6. Grants to Employees, Consultants, and Independent Contractors.

     The Board may, in its discretion grant stock options under the Director Plan to any employee, independent contractor or consultant of the Company (each, an “Employee”) or to any Non-Employee Director, and such options will have the terms and conditions set by the Board at the time the option is granted.

7. Option Terms.

     Subject to the limitations prescribed in Sections 4 and 5 above, the options granted under the Plan shall be on the terms stated in subsections 7(a) through (g) below.

     (a) The option exercise price per-share for options granted pursuant to Section 4 of this Plan shall be 20% of the Ten Day Average Value or Mid-Year Ten Day Average Value per Share, as appropriate. The option exercise price per share for options granted pursuant to Section 5 of this Plan shall be 100% of the fair market value of a share of Common Stock on the Automatic Grant Date.

     (b) Subject to the provisions herein regarding expiration or termination of options, an option granted pursuant to Section 4 of the Plan shall become exercisable as to 75% of the Shares subject thereto six months after the Retainer Grant Date or Mid-Year Grant Date of the option, as appropriate, and shall become exercisable as to 100% of the Shares subject thereto on the later of six months after the Retainer Grant Date or Mid-Year Grant Date, as appropriate, and December 31 of the year in which the option is granted. Subject to the provisions herein regarding expiration or termination of options, an option granted pursuant to Section 5 of the Plan shall be exercisable as to 20% of the Shares subject thereto on the Automatic Grant Date of the option, and shall become exercisable as to an additional 20% of the Shares subject thereto each of the first, second, third and fourth anniversaries of such Automatic Grant Date. No partial exercise of the option may be for less than 10 full Shares, unless the number of shares so purchased constitutes the total number of shares then purchasable under such option.
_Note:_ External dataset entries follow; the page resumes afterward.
PMC4196925-pone.0109760.s005.xlsx-Supp Table 1 Genes In Immune mo-EOMES Mod EOMES
Homo sapiens, Enrichr library Rummagene transcription factors

Study: PMC4196925
Set type: gene sets mined from supplementary tables of open-access papers
Resource: https://rummagene.com/

Genes (83):
- ABCB1 (ATP binding cassette subfamily B member 1)
- ACOT7 (acyl-CoA thioesterase 7)
- ADA (adenosine deaminase)
- ATP1A3 (ATPase Na+/K+ transporting subunit alpha 3)
- BAHD1 (bromo adjacent homology domain containing 1)
- BFSP1 (beaded filament structural protein 1)
- CCL5 (C-C motif chemokine ligand 5)
- CD7 (CD7 molecule)
- CHPF (chondroitin polymerizing factor)
- CHST12 (carbohydrate sulfotransferase 12)
- CLDND2 (claudin domain containing 2)
- CMC1 (C-X9-C motif containing 1)
- DCLRE1A (DNA cross-link repair 1A)
- DENND2D (DENN domain containing 2D)
- DLG3 (discs large MAGUK scaffold protein 3)
- ENPP5 (ectonucleotide pyrophosphatase/phosphodiesterase family member 5)
- EOMES (eomesodermin)
- F2R (coagulation factor II thrombin receptor)
- FASLG (Fas ligand)
- FCRL6 (Fc receptor like 6)
- GFI1 (growth factor independent 1 transcriptional repressor)
- GPR68 (G protein-coupled receptor 68)
- GZMA (granzyme A)
- GZMB (granzyme B)
- GZMH (granzyme H)
- GZMM (granzyme M)
- HENMT1 (HEN methyltransferase 1)
- HOPX (HOP homeobox)
- HOXB4 (homeobox B4)
- ITPRIPL1 (ITPRIP like 1)
- KANSL3 (KAT8 regulatory NSL complex subunit 3)
- KIFAP3 (kinesin associated protein 3)
- KLRB1 (killer cell lectin like receptor B1)
- KLRD1 (killer cell lectin like receptor D1)
- KLRG1 (killer cell lectin like receptor G1)
- MANF (mesencephalic astrocyte derived neurotrophic factor)
- MATK (megakaryocyte-associated tyrosine kinase)
- MNDA (myeloid cell nuclear differentiation antigen)
- MRPL10 (mitochondrial ribosomal protein L10)
- MSMO1 (methylsterol monooxygenase 1)
- MYBL1 (MYB proto-oncogene like 1)
- NCALD (neurocalcin delta)
- NCR3 (natural cytotoxicity triggering receptor 3)
- NKG7 (natural killer cell granule protein 7)
- NPC1 (NPC intracellular cholesterol transporter 1)
- NPRL2 (NPR2 like, GATOR1 complex subunit)
- PAFAH2 (platelet activating factor acetylhydrolase 2)
- PAXX (PAXX non-homologous end joining factor)
- PCNA (proliferating cell nuclear antigen)
- PDZD4 (PDZ domain containing 4)
- PHAX (phosphorylated adaptor for RNA export)
- PIP4K2A (phosphatidylinositol-5-phosphate 4-kinase type 2 alpha)
- PLEKHF1 (pleckstrin homology and FYVE domain containing 1)
- PPP2R2B (protein phosphatase 2 regulatory subunit Bbeta)
- PRR5 (proline rich 5)
- PRR5L (proline rich 5 like)
- PTPN4 (protein tyrosine phosphatase non-receptor type 4)
- PTPN7 (protein tyrosine phosphatase non-receptor type 7)
- PYHIN1 (pyrin and HIN domain family member 1)
- RAB27B (RAB27B, member RAS oncogene family)
- RAB29 (RAB29, member RAS oncogene family)
- RASAL3 (RAS protein activator like 3)
- RGS9 (regulator of G protein signaling 9)
- RHOF (ras homolog family member F, filopodia associated)
- RTN4R (reticulon 4 receptor)
- SAMD3 (sterile alpha motif domain containing 3)
- SBK1 (SH3 domain binding kinase 1)
- SH2D1A (SH2 domain containing 1A)
- SLA2 (Src like adaptor 2)
- SLAMF7 (SLAM family member 7)
- SLC4A4 (solute carrier family 4 member 4)
- SOX13 (SRY-box transcription factor 13)
- SPN (sialophorin)
- SSX2IP (SSX family member 2 interacting protein)
- STAT4 (signal transducer and activator of transcription 4)
- STK39 (serine/threonine kinase 39)
- SYT11 (synaptotagmin 11)
- SYTL2 (synaptotagmin like 2)
- TBX21 (T-box transcription factor 21)
- TIGIT (T cell immunoreceptor with Ig and ITIM domains)
- TMEM181 (transmembrane protein 181)
- TSC22D1 (TSC22 domain family member 1)
- TTC22 (tetratricopeptide repeat domain 22)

In no event shall the Company be required to issue fractional Shares.

     (c) Notwithstanding any other provisions of the Plan to the contrary, no option shall be granted later than ten years after the date the Plan is adopted by the Board.

     (d) The option price shall be payable in cash, services rendered, personal property (including Shares having a fair market value equal to the option price), real property, leases of real property or any combination thereof.

     (e) The option shall not be transferable otherwise than by will or the laws of descent and distribution and shall be exercisable, during the optionee’s lifetime, only by such optionee or the optionees Representative (as hereinafter defined).

     (f) The option shall expire ten years after the date of grant, unless an earlier date is fixed by operation of Section 7 hereof.

     (g) Change in Control

     Notwithstanding any other provision of the Plan to the contrary, if, while any options remain outstanding under the Plan, a “Change in Control” of the Company (as defined in this Section 7(g)) shall occur, all options granted under the Plan that are outstanding at the time of such Change in Control shall become immediately exercisable in full, without regard to the years that have elapsed from the date of grant.